Yani hafif bir protesto, mini miting sonra sessizce yola devamke..

Yerel seçimde İstanbul gibi büyükşehirlerde ustaca sahnelenen DEM ile CHP ittifakının “kazan kazan” formülü dışında çok bir bağlayıcılığı olmadığını iki taraf da biliyordu.

O yüzden mesela Haziran ayında yine terör suçlamasıyla tutuklanan Hakkari Belediye Başkanı için CHP’nin tepkisi sadece il teşkilatının kınama açıklaması olmuştu.

Peki mevzu diğer bazı belediye veya görevlere de yayılmadan yalnız Esenyurt’la sınırlı mı kalır?

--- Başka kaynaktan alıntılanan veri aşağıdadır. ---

Further reactions
GMP => Guanosine. GMP + H2O <=> Guanosine + Orthophosphate (R01227, EC 3.1.3.5). Catalysed by 5'/3'-nucleotidase: 133857017, 133863987, 133882461.
ADP => AMP. ADP + H2O <=> AMP + Orthophosphate (R00122, EC 3.6.1.5). Catalysed by apyrase: 133868568, 133877528; apyrase: 133872867.
Adenine <=> AMP. AMP + Diphosphate <=> Adenine + 5-Phospho-alpha-D-ribose 1-diphosphate (R00190, EC 2.4.2.7). Catalysed by adenine phosphoribosyltransferase: 133853758, 133870236, 133870859.
Hypoxanthine => IMP. IMP + Diphosphate <=> Hypoxanthine + 5-Phospho-alpha-D-ribose 1-diphosphate (R01132, EC 2.4.2.8). Catalysed by hypoxanthine phosphoribosyltransferase: 133866788.
GDP => GMP. GDP + H2O <=> GMP + Orthophosphate (R00328, EC 3.6.1.5). Catalysed by apyrase: 133868568, 133877528; apyrase: 133872867.
dGMP => Deoxyguanosine. dGMP + H2O <=> Deoxyguanosine + Orthophosphate (R01968, EC 3.1.3.5, 3.1.3.89). Catalysed by 5'/3'-nucleotidase: 133857017, 133863987, 133882461; 5'-deoxynucleotidase: 133861971, 133870372.
Guanine => GMP. GMP + Diphosphate <=> Guanine + 5-Phospho-alpha-D-ribose 1-diphosphate (R01229, EC 2.4.2.8). Catalysed by hypoxanthine phosphoribosyltransferase: 133866788.
dGMP <=> dGDP. ATP + dGMP <=> ADP + dGDP (R02090, EC 2.7.4.8). Catalysed by guanylate kinase: 133873993, 133881867.
CDP => CMP. CDP + H2O <=> CMP + Orthophosphate (R00514, EC 3.6.1.5). Catalysed by apyrase: 133868568, 133877528; apyrase: 133872867.
Uracil => UMP. UMP + Diphosphate <=> Uracil + 5-Phospho-alpha-D-ribose 1-diphosphate (R00966, EC 2.4.2.9). Catalysed by uracil phosphoribosyltransferase: 133873943.
UMP => Uridine. UMP + H2O <=> Uridine + Orthophosphate (R00963, EC 3.1.3.5). Catalysed by 5'/3'-nucleotidase: 133857017, 133863987, 133882461.
Uridine => UMP. ATP + Uridine <=> ADP + UMP (R00964, EC 2.7.1.48). Catalysed by uridine kinase: 133860010, 133865910, 133870275, 133874848, 133874985.
Uridine => UMP. GTP + Uridine <=> GDP + UMP (R00968, EC 2.7.1.48). Catalysed by uridine kinase: 133860010, 133865910, 133870275, 133874848, 133874985.
Uridine => Uracil. Uridine + H2O <=> Uracil + D-Ribose (R01080, EC 3.2.2.3). Catalysed by uridine nucleosidase: 133872714, 133875945.
CMP => Cytidine. CMP + H2O <=> Cytidine + Orthophosphate (R00511, EC 3.1.3.5, 3.1.3.91). Catalysed by 5'/3'-nucleotidase: 133857017, 133863987, 133882461; 7-methylguanosine nucleotidase: 133879928.
Cytidine => CMP. ATP + Cytidine <=> ADP + CMP (R00513, EC 2.7.1.48). Catalysed by uridine kinase: 133860010, 133865910, 133870275, 133874848, 133874985.
CMP <=> CDP. ATP + CMP <=> ADP + CDP (R00512, EC 2.7.4.14). Catalysed by UMP-CMP kinase: 133860887, 133879660.
Cytidine => CMP. GTP + Cytidine <=> GDP + CMP (R00517, EC 2.7.1.48). Catalysed by uridine kinase: 133860010, 133865910, 133870275, 133874848, 133874985.
Cytidine => Uridine. Cytidine + H2O <=> Uridine + Ammonia (R01878, EC 3.5.4.5). Catalysed by cytidine deaminase: 133857979.
dCTP => dCMP. dCTP + H2O <=> dCMP + Diphosphate (R01668, EC 3.6.1.12). Catalysed by dCTP diphosphatase: 133871306, 133875718, 133880122.
dCMP => dUMP. dCMP + H2O <=> dUMP + Ammonia (R01663, EC 3.5.4.12). Catalysed by dCMP deaminase: 133875516.
dUMP => dUDP. ATP + dUMP <=> ADP + dUDP (R02098, EC 2.7.4.9). Catalysed by dTMP kinase: 133870774.
dUMP => Deoxyuridine. dUMP + H2O <=> Deoxyuridine + Orthophosphate (R02102, EC 3.1.3.5, 3.1.3.89). Catalysed by 5'/3'-nucleotidase: 133857017, 133863987, 133882461; 5'-deoxynucleotidase: 133861971, 133870372.
Deoxyuridine => dUMP. ATP + Deoxyuridine <=> ADP + dUMP (R02099, EC 2.7.1.21). Catalysed by thymidine kinase: 133861279.
dCMP => Deoxycytidine. dCMP + H2O <=> Deoxycytidine + Orthophosphate (R01664, EC 3.1.3.5, 3.1.3.89). Catalysed by 5'/3'-nucleotidase: 133857017, 133863987, 133882461; 5'-deoxynucleotidase: 133861971, 133870372.
dCMP <=> dCDP. ATP + dCMP <=> ADP + dCDP (R01665, EC 2.7.4.14). Catalysed by UMP-CMP kinase: 133860887, 133879660.
Deoxycytidine => Deoxyuridine. Deoxycytidine + H2O <=> Deoxyuridine + Ammonia (R02485, EC 3.5.4.5). Catalysed by cytidine deaminase: 133857979.
dTMP => Thymidine. dTMP + H2O <=> Thymidine + Orthophosphate (R01569, EC 3.1.3.5, 3.1.3.89). Catalysed by 5'/3'-nucleotidase: 133857017, 133863987, 133882461; 5'-deoxynucleotidase: 133861971, 133870372.
Thymidine => dTMP. ATP + Thymidine <=> ADP + dTMP (R01567, EC 2.7.1.21). Catalysed by thymidine kinase: 133861279.
dTDP => dTMP. dTDP + H2O <=> dTMP + Orthophosphate (R02092, EC 3.6.1.5). Catalysed by apyrase: 133868568, 133877528; apyrase: 133872867.
dTTP => dTDP. dTTP + H2O <=> dTDP + Orthophosphate (R02095, EC 3.6.1.5). Catalysed by apyrase: 133868568, 133877528; apyrase: 133872867.
dTTP => dTMP. dTTP + H2O <=> dTMP + Diphosphate (R11323, EC 3.6.1.9). Catalysed by ectonucleotide pyrophosphatase/phosphodiesterase family member 1/3: 133857130.
Adenosine <=> AMP. ATP + Adenosine <=> ADP + AMP (R00185, EC 2.7.1.20). Catalysed by adenosine kinase: 133873088.
Xanthine => Xanthosine 5'-phosphate. Xanthosine 5'-phosphate + Diphosphate <=> Xanthine + 5-Phospho-alpha-D-ribose 1-diphosphate (R02142, EC 2.4.2.8). Catalysed by hypoxanthine phosphoribosyltransferase: 133866788.
Xanthosine 5'-phosphate => Xanthosine. Xanthosine 5'-phosphate + H2O <=> Xanthosine + Orthophosphate (R02719, EC 3.1.3.5). Catalysed by 5'/3'-nucleotidase: 133857017, 133863987, 133882461.
ATP => ADP. ATP + H2O <=> ADP + Orthophosphate (R00086, EC 3.6.1.15, 3.6.1.5). Catalysed by apyrase: 133868568, 133877528; nucleoside-triphosphatase: 133851784; apyrase: 133872867.
ATP => AMP. ATP + H2O <=> AMP + Diphosphate (R00087, EC 3.6.1.9). Catalysed by ectonucleotide pyrophosphatase/phosphodiesterase family member 1/3: 133857130.
GTP => GDP. GTP + H2O <=> GDP + Orthophosphate (R00335, EC 3.6.1.5). Catalysed by apyrase: 133868568, 133877528; apyrase: 133872867.
GTP => GMP. GTP + H2O <=> GMP + Diphosphate (R00426, EC 3.6.1.9). Catalysed by ectonucleotide pyrophosphatase/phosphodiesterase family member 1/3: 133857130.
UTP => UDP. UTP + H2O <=> UDP + Orthophosphate (R00159, EC 3.6.1.5). Catalysed by apyrase: 133868568, 133877528; apyrase: 133872867.
UTP => UMP. UTP + H2O <=> UMP + Diphosphate (R00662, EC 3.6.1.9). Catalysed by ectonucleotide pyrophosphatase/phosphodiesterase family member 1/3: 133857130.
CTP => CMP. CTP + H2O <=> CMP + Diphosphate (R00515, EC 3.6.1.9). Catalysed by ectonucleotide pyrophosphatase/phosphodiesterase family member 1/3: 133857130.
CTP => CDP. CTP + H2O <=> CDP + Orthophosphate (R00569, EC 3.6.1.5). Catalysed by apyrase: 133868568, 133877528; apyrase: 133872867.
XTP => Xanthosine 5'-phosphate. XTP + H2O <=> Xanthosine 5'-phosphate + Diphosphate (R02720, EC 3.6.1.66). Catalysed by XTP/dITP diphosphohydrolase: 133872712.
dIDP <=> dITP. ATP + dIDP <=> ADP + dITP (R03530, EC 2.7.4.6). Catalysed by nucleoside-diphosphate kinase: 133876439, 133879713.
dITP => 2'-Deoxyinosine 5'-phosphate. dITP + H2O <=> 2'-Deoxyinosine 5'-phosphate + Diphosphate (R03531, EC 3.6.1.66). Catalysed by XTP/dITP diphosphohydrolase: 133872712.
2'-Deoxyinosine 5'-phosphate => Deoxyinosine. 2'-Deoxyinosine 5'-phosphate + H2O <=> Deoxyinosine + Orthophosphate (R12958, EC 3.1.3.5, 3.1.3.89). Catalysed by 5'/3'-nucleotidase: 133857017, 133863987, 133882461; 5'-deoxynucleotidase: 133861971, 133870372.
ITP => IDP. ITP + H2O <=> IDP + Orthophosphate (R00719, EC 3.6.1.5). Catalysed by apyrase: 133868568, 133877528; apyrase: 133872867.
IDP <=> ITP. ATP + IDP <=> ADP + ITP (R00722, EC 2.7.4.6). Catalysed by nucleoside-diphosphate kinase: 133876439, 133879713.
IDP => IMP. IDP + H2O <=> IMP + Orthophosphate (R00961, EC 3.6.1.5). Catalysed by apyrase: 133868568, 133877528; apyrase: 133872867.
dAMP <=> dADP. ATP + dAMP <=> ADP + dADP (R01547, EC 2.7.4.3). Catalysed by adenylate kinase: 133860961, 133862303, 133864954, 133866675, 133871846, 133872223, 133874482, 133874965; adenylate kinase: 133872721, 133874261, 133874263.
dAMP => Deoxyadenosine. dAMP + H2O <=> Deoxyadenosine + Orthophosphate (R02088, EC 3.1.3.5, 3.1.3.89). Catalysed by 5'/3'-nucleotidase: 133857017, 133863987, 133882461; 5'-deoxynucleotidase: 133861971, 133870372.
Alternate Carbon Metabolism in Polynucleobacter necessarius STIR1
Subsystem of KBase model GCF_000019745.1, a genome-scale metabolic model of Polynucleobacter necessarius STIR1. It holds 3 reactions and 1 gene.
The model file names no subsystems; reactions are grouped by the subsystem or pathway that their identifiers have in BiGG, VMH, KEGG or MetaCyc.

1. Glycolate oxidase
   Glycolate + Ubiquinone-8 <-> Glyoxalate + Ubiquinol-8  (cytosol)
   Genes: PNEC_RS07000

2. Glycolate oxidase
   Glycolate + Menaquinone 8 -> Glyoxalate + Menaquinol 8  (cytosol)
   Genes: PNEC_RS07000

3. Glycolate oxidase
   Glycolate + 2-Demethylmenaquinone 8 -> Glyoxalate + 2-Demethylmenaquinol 8  (cytosol)
   Genes: PNEC_RS07000
One subsystem of tarmodel_spmobe4 (hongzhonglu/AlphaGEM), a genome-scale metabolic model of an organism or community that the file does not name: 10 reactions and 28 genes.

- H+ + indol-3-ylacetaldehyde + NADH => NAD + tryptophol in the cytosol. aldehyde dehydrogenase (tryptophol, NAD) (EC 1.1.1.-, 1.1.1.1, 1.1.1.284), encoded by P78870 or O94564 or Q9P6I8 or O42909 or O74822 or Q9P7F4 or Q9C0Y6 or O74540 or P36624 or Q10488 or P00332 or O74489. PMID 12702265.
- H+ + indol-3-ylacetaldehyde + NADH => NAD + tryptophol in the mitochondrion. aldehyde dehydrogenase (tryptophol, NAD) (EC 1.1.1.1), encoded by Q09669 or P78870 or O94564 or Q9P6I8 or O42909 or O74822 or Q9P7F4 or Q9C0Y6 or O74540 or P36624 or Q10488 or P00332 or O74489. PMID 12499363.
- formaldehyde + glutathione + NAD => H+ + NADH + S-formylglutathione in the cytosol. formaldehyde dehydrogenase (EC 1.1.1.-, 1.1.1.1, 1.1.1.284), encoded by P78870 or Q9P6I8 or O74822 or O42909 or Q9P7F4 or Q9C0Y6 or O74540 or O94564 or P36624 or Q10488 or P00332 or O74489.
- 3-(4-hydroxyphenyl)pyruvate + L-glutamate <=> 2-oxoglutarate + L-tyrosine in the cytosol. tyrosine transaminase (EC 2.6.1.39, 2.6.1.57), encoded by O94570 or Q9Y7S6 or O14192 or P36605 or Q10089 or O13940 or Q9P7L5 or Q9US34 or O74548 or O13837 or O94492 or O94431 or O94562. PMID 9491082, 9491083.
- 3-(4-hydroxyphenyl)pyruvate + L-glutamate => 2-oxoglutarate + L-tyrosine in the compartment p. tyrosine transaminase (EC 2.6.1.1), encoded by O94320 or O42652.
- H2O + O(4)-phospho-L-tyrosine => L-tyrosine + phosphate in the cytosol. acid phosphatase / phosphotransferase, no gene assigned. added after the Biolog update (PR #149); rhea:30863;O(4)-phospho-L-tyrosine_P Source
- 3-(4-hydroxyphenyl)pyruvate + oxygen => CO2 + homogentisate in the cytosol. 4-Hydroxyphenylpyruvate:oxygen oxidoreductase (hydroxylating,decarboxylating) (EC 1.13.11.27), no gene assigned. added after the Biolog update (PR #149); rhea:16189;L-tyrosine_N Source
- oxygen + homogentisate => H+ + 4-maleylacetoacetate in the cytosol. Homogentisate:oxygen 1,2-oxidoreductase (decyclizing) (EC 1.13.11.5), no gene assigned. added after the Biolog update (PR #149); rhea:15449;L-tyrosine_N Source
- 4-maleylacetoacetate => 4-fumarylacetoacetate in the cytosol. 4-Maleylacetoacetate cis-trans-isomerase (EC 5.2.1.2), no gene assigned. added after the Biolog update (PR #149); rhea:14817;L-tyrosine_N Source
- H2O + 4-fumarylacetoacetate => fumarate + H+ + acetoacetate in the cytosol. 4-fumarylacetoacetate fumarylhydrolase (EC 3.7.1.2), no gene assigned. added after the Biolog update (PR #149); rhea:10244;L-tyrosine_N Source

Genes: P78870, O94564, Q9P6I8, O42909, O74822, Q9P7F4, Q9C0Y6, O74540, P36624, Q10488, P00332, O74489, Q09669, O94570, Q9Y7S6, O14192, P36605, Q10089, O13940, Q9P7L5, Q9US34, O74548, O13837, O94492, O94431, O94562, O94320, O42652

Subsystem: Tyrosine metabolism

Hiç kimse böyle öngörmüyor.

Tepkilerdeki sloganlar değişmedi: Hak hukuk adalet!.

Tabi kendi parantezinde.

Mesela onlara göre Hamas terör örgütü olduğu için, uğradığı zulüm, hak hukuk adalet tanımı içine girmiyor.

Hatay’da daha iki gün önce “sevmiyorum” dediği için Mustafa Kemal’e hakaretten tutuklanan Muhammet Fırat hakkında zerre kadar üzüntü içeren bir açıklamaları olmadı, tıpkı aynı gerekçe ile daha önce tutuklanan niceleri için olmadığı gibi.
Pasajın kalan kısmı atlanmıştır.